Automatic matches of the figure's words to Homo sapiens gene names (unchecked): RPTOR, MARK3, MDH1, PARP2, SIRT1
Automatic matches of the figure's words to Mus musculus gene names (unchecked): Rptor, Mark3, Mdh1, Parp2, Sirt1

Caption: Crosstalk of metabolic pathways in AMD. Upregulation of PARP2 expression in AMD leads to negative regulation of SIRT1. Depletion of SIRT1 protein, a NAD+ -dependent deacetylase, results in acetylation and inactivation of PGC-1α. SIRT1 downregulation leads to TORC1 complex activation in AMD that negatively regulates autophagy by phosphorylation-dependent inhibition of Atg13 and ULK1. Activated mTOR is also a positive regulator of glycolysis. MAPK3 was downregulated in AMD RPE; which can result in higher expression of PMAIP1 mRNA coding NOXA protein. This protein promotes mitochondrial membrane changes and efflux of apoptogenic proteins from the mitochondria. MDH1, an important gene that plays a role in energy metabolism was upregulated in AMD RPE cells. This cytosolic isozyme plays a key role in the malate-aspartate shuttle that allows malate to pass through the mitochondrial membrane. It also performs NAD/NADH-dependent reversible oxidation of oxaloacetate to malate. The activity of the energy sensor protein kinase, AMPK, was reduced in AMD RPE cells, which may lead to dysregulation of catabolic and anabolic processes, and to further downregulation of PGC1α and SIRT1. Proteins are shown according to their localization in the cell (nucleus, mitochondria, cytoplasm). Blue arrows indicate regulation of expression; green arrows indicate protein modification or binding; dash arrows show indirect regulation, and black arrows represent direct regulation. The green color of protein or cellular process indicates downregulation in AMD vs. normal RPE cells. The red color of protein or cellular process indicates upregulation in AMD vs. normal RPE. The pathway analysis was performed using Pathway Studio.
Paper: Dysregulated metabolic pathways in age-related macular degeneration. Meng Zhang, et al. Sci Rep. 2020;10:2464. PMC7016007, F7
Pathway figure: Crosstalk of metabolic pathways in AMD
9-methoxy-N(2)-methylellipticinium
Rattus norvegicus, Comparative Toxicogenomics Database, MeSH C091664

Effects on cell and tissue processes:
- 9-methoxy-N(2)-methylellipticinium results in increased positive regulation of cell death, in Brain (PMID 9215992)
- Dopamine Uptake Inhibitors inhibits the reaction [9-methoxy-N(2)-methylellipticinium results in increased positive regulation of cell death], in Brain (PMID 9215992)
- Metyrapone inhibits the reaction [9-methoxy-N(2)-methylellipticinium results in increased positive regulation of cell death], in Brain (PMID 9215992)
- Phenobarbital promotes the reaction [9-methoxy-N(2)-methylellipticinium results in increased positive regulation of cell death], in Brain (PMID 9215992)
- Piperonyl Butoxide inhibits the reaction [9-methoxy-N(2)-methylellipticinium results in increased positive regulation of cell death], in Brain (PMID 9215992)
- Reserpine inhibits the reaction [9-methoxy-N(2)-methylellipticinium results in increased positive regulation of cell death], in Brain (PMID 9215992)
- Selective Serotonin Reuptake Inhibitors inhibits the reaction [9-methoxy-N(2)-methylellipticinium results in increased positive regulation of cell death], in Brain (PMID 9215992)
Spinacia oleracea: cysteine synthase (EC 2.5.1.47), CYSK (P32260). Source: beta-Cyanoalanine synthase is a mitochondrial cysteine synthase-like protein in spinach and Arabidopsis (PMID 10889265).
  - Sulfide + O-Acetyl-L-serine => L-Cysteine + Acetate; recombinant; pH 8, 30 °C; Km(Sulfide) 0.00173 M, Km(O-Acetyl-L-serine) 0.00193 M, concentration(Sulfide) 0.004 M, specific enz. activity 0.009117 mol s^-1 g^-1, concentration(O-Acetyl-L-serine) 0.0125 M
Spinacia oleracea: cysteine synthase (EC 2.5.1.47), CYSK (P32260). Source: Purification and characterization of O-acetylserine (thiol) lyase from spinach chloroplasts (PMID 1375015).
  - O-Acetyl-L-serine + Sulfide => Acetate + L-Cysteine; tissue leaf; rate law Michaelis-Menten; pH 7.5, 25 °C; concentration(O-Acetyl-L-serine) 0 to 0.01 M, Km(O-Acetyl-L-serine) 0.0013 M, concentration(Sulfide) 0.001 M
  - Sulfide + O-Acetyl-L-serine => Acetate + L-Cysteine; tissue leaf; rate law Michaelis-Menten; pH 7.5, 25 °C; concentration(Sulfide) 0 to 0.001 M, Km(Sulfide) 0.00025 M, concentration(O-Acetyl-L-serine) 0.01 M
Spinacia oleracea: cysteine synthase (EC 2.5.1.47), CYSK (P32260). Source: Interactions between serine acetyltransferase and O-acetylserine (thiol) lyase in higher plants--structural and kinetic properties of the free and bound enzymes (PMID 9692924).
  - O-Acetyl-L-serine + Sulfide => Acetate + L-Cysteine; rate law Hill Cooperativity; recombinant; pH 7.5, 25 °C; Hill coefficient(Sulfide) 1.5 ± 0.1, concentration(O-Acetyl-L-serine) 0.01 M, Km(Sulfide) 0.00037 ± 3e-05 M, kcat 462 ± 16 s^-1, concentration(Sulfide) 0 to 0.005 M, kcat/Km(Sulfide) 1.24e+06 ± 5e+04 M^-1 s^-1
Spinacia oleracea: cysteine synthase (EC 2.5.1.47), CYSK (P32260), SAT1 (Q42588). Source: Interactions between serine acetyltransferase and O-acetylserine (thiol) lyase in higher plants--structural and kinetic properties of the free and bound enzymes (PMID 9692924).
  - O-Acetyl-L-serine + Sulfide => Acetate + L-Cysteine; rate law Hill Cooperativity; recombinant; pH 7.5, 25 °C; kcat 7.1 ± 0.3 s^-1, concentration(Sulfide) 0.0025 M, concentration(O-Acetyl-L-serine) 0 to 0.02 M, kcat/Km(O-Acetyl-L-serine) 1700 ± 100 M^-1 s^-1, Hill coefficient(O-Acetyl-L-serine) 1.1 ± 0.1, Km(O-Acetyl-L-serine) 0.00428 ± 0.00053 M
Spinacia oleracea: cysteine synthase (EC 2.5.1.47), Q00834. Source: beta-Cyanoalanine synthase is a mitochondrial cysteine synthase-like protein in spinach and Arabidopsis (PMID 10889265).
  - Sulfide + O-Acetyl-L-serine => L-Cysteine + Acetate; recombinant; pH 8, 30 °C; Km(O-Acetyl-L-serine) 0.00148 M, specific enz. activity 0.0411 mol s^-1 g^-1, concentration(O-Acetyl-L-serine) 0.0125 M, Km(Sulfide) 0.00099 M, concentration(Sulfide) 0.004 M
Spinacia oleracea: cysteine synthase (EC 2.5.1.47), CYSC (Q43153). Source: beta-Cyanoalanine synthase is a mitochondrial cysteine synthase-like protein in spinach and Arabidopsis (PMID 10889265).
  - Sulfide + O-Acetyl-L-serine => Acetate + L-Cysteine; recombinant; pH 8, 30 °C; Km(Sulfide) 0.00357 M, concentration(O-Acetyl-L-serine) 0.0125 M, concentration(Sulfide) 0.004 M, Km(O-Acetyl-L-serine) 0.01448 M, specific enz. activity 6.667e-06 mol s^-1 g^-1
Trypanosoma cruzi: cystathionine beta-synthase (EC 4.2.1.22), CBS5 (Q9BH24), CBS6 (Q9BKB2). Source: Characterization of transsulfuration and cysteine biosynthetic pathways in the protozoan hemoflagellate, Trypanosoma cruzi. Isolation and molecular characterization of cystathionine beta-synthase and serine acetyltransferase from Trypanosoma (PMID 11106665).
  - Sulfide + O-Acetyl-L-serine => Acetate + L-Cysteine; tissue epimastigote; recombinant; specific enz. activity 7.417e-05 ± 2.9e-05 katal g^-1, Km(O-Acetyl-L-serine) 0.0049 M, Km(Sulfide) 0.0041 M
------
### Activity
The lines to return are those in the material above that hold "Inhibitors".

### Output
- Dopamine Uptake Inhibitors inhibits the reaction [9-methoxy-N(2)-methylellipticinium results in increased positive regulation of cell death], in Brain (PMID 9215992)
- Selective Serotonin Reuptake Inhibitors inhibits the reaction [9-methoxy-N(2)-methylellipticinium results in increased positive regulation of cell death], in Brain (PMID 9215992)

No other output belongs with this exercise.